Your goal >> Copy the lines of the entries exactly, from the opening one to the one holding "2. 5-Nucleotidase (dUMP)", and leave out everything after.

Data excerpts >>
AGORA2 Bacillus subtilis ERR2221132: Pyrimidine catabolism
Organism: Bacillus subtilis ERR2221132
11 reactions and 6 genes.

1. DCMP Deaminase (DCMPDA), EC 3.5.4.12
   dCMP + H2O + H+ <=> dUMP + Ammonium  (cytosol)
   Genes: ERR2221132.contigs.RAST.CDS.3201

2. 5-Nucleotidase (dUMP) (NTD1), EC 3.1.3.5, 3.1.3.89
   dUMP + H2O => Deoxyuridine + phosphate  (cytosol)
   Genes: ERR2221132.contigs.RAST.CDS.1315 or ERR2221132.contigs.RAST.CDS.1177

3. DUTP Diphosphatase (DUTPDP), EC 3.6.1.-, 3.6.1.23, 3.6.1.9
   dUTP + H2O => dUMP + H+ + Diphosphate  (cytosol)
   Genes: ERR2221132.contigs.RAST.CDS.383

4. 5-Nucleotidase (UMP) (NTD2), EC 3.1.3.5
   H2O + UMP => phosphate + Uridine  (cytosol)
   Genes: ERR2221132.contigs.RAST.CDS.1177 or ERR2221132.contigs.RAST.CDS.1315

5. Pyrimidine-Nucleoside Phosphorylase (Uracil) (PYNP2r), EC 2.4.2.2, 2.4.2.3
   phosphate + Uridine <=> alpha-D-Ribose 1-phosphate + uracil  (cytosol)
   Genes: ERR2221132.contigs.RAST.CDS.2301

6. pyrimidine nucleoside phosphorylase cytosine (PYNP1r), EC 2.4.2.2
   cytosine + alpha-D-Ribose 1-phosphate <=> Cytidine + phosphate  (cytosol)
   Genes: ERR2221132.contigs.RAST.CDS.2301

7. Cytidine Deaminase (CYTD), EC 3.5.4.5
   Cytidine + H2O + H+ => Ammonium + Uridine  (cytosol)
   Genes: ERR2221132.contigs.RAST.CDS.3170

8. 5-Nucleotidase (dCMP) (NTD3), EC 3.1.3.5, 3.1.3.89
   dCMP + H2O => Deoxycytidine + phosphate  (cytosol)
   Genes: ERR2221132.contigs.RAST.CDS.1177 or ERR2221132.contigs.RAST.CDS.1315

9. Deoxycytidine Deaminase (DCYTD), EC 3.5.4.5
   Deoxycytidine + H2O + H+ => Deoxyuridine + Ammonium  (cytosol)
   Genes: ERR2221132.contigs.RAST.CDS.3170

10. 5-Nucleotidase (CMP) (NTD4), EC 3.1.3.5, 3.1.3.91
   CMP + H2O => Cytidine + phosphate  (cytosol)
   Genes: ERR2221132.contigs.RAST.CDS.1315 or ERR2221132.contigs.RAST.CDS.1177

11. 5-Nucleotidase (dTMP) (NTD5), EC 3.1.3.35, 3.1.3.5, 3.1.3.89
   dTMP + H2O => phosphate + Thymidine  (cytosol)
   Genes: ERR2221132.contigs.RAST.CDS.1315 or ERR2221132.contigs.RAST.CDS.1177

Solved problem >>
AGORA2 Bacillus subtilis ERR2221132: Pyrimidine catabolism
Organism: Bacillus subtilis ERR2221132
11 reactions and 6 genes.

1. DCMP Deaminase (DCMPDA), EC 3.5.4.12
   dCMP + H2O + H+ <=> dUMP + Ammonium  (cytosol)
   Genes: ERR2221132.contigs.RAST.CDS.3201

2. 5-Nucleotidase (dUMP) (NTD1), EC 3.1.3.5, 3.1.3.89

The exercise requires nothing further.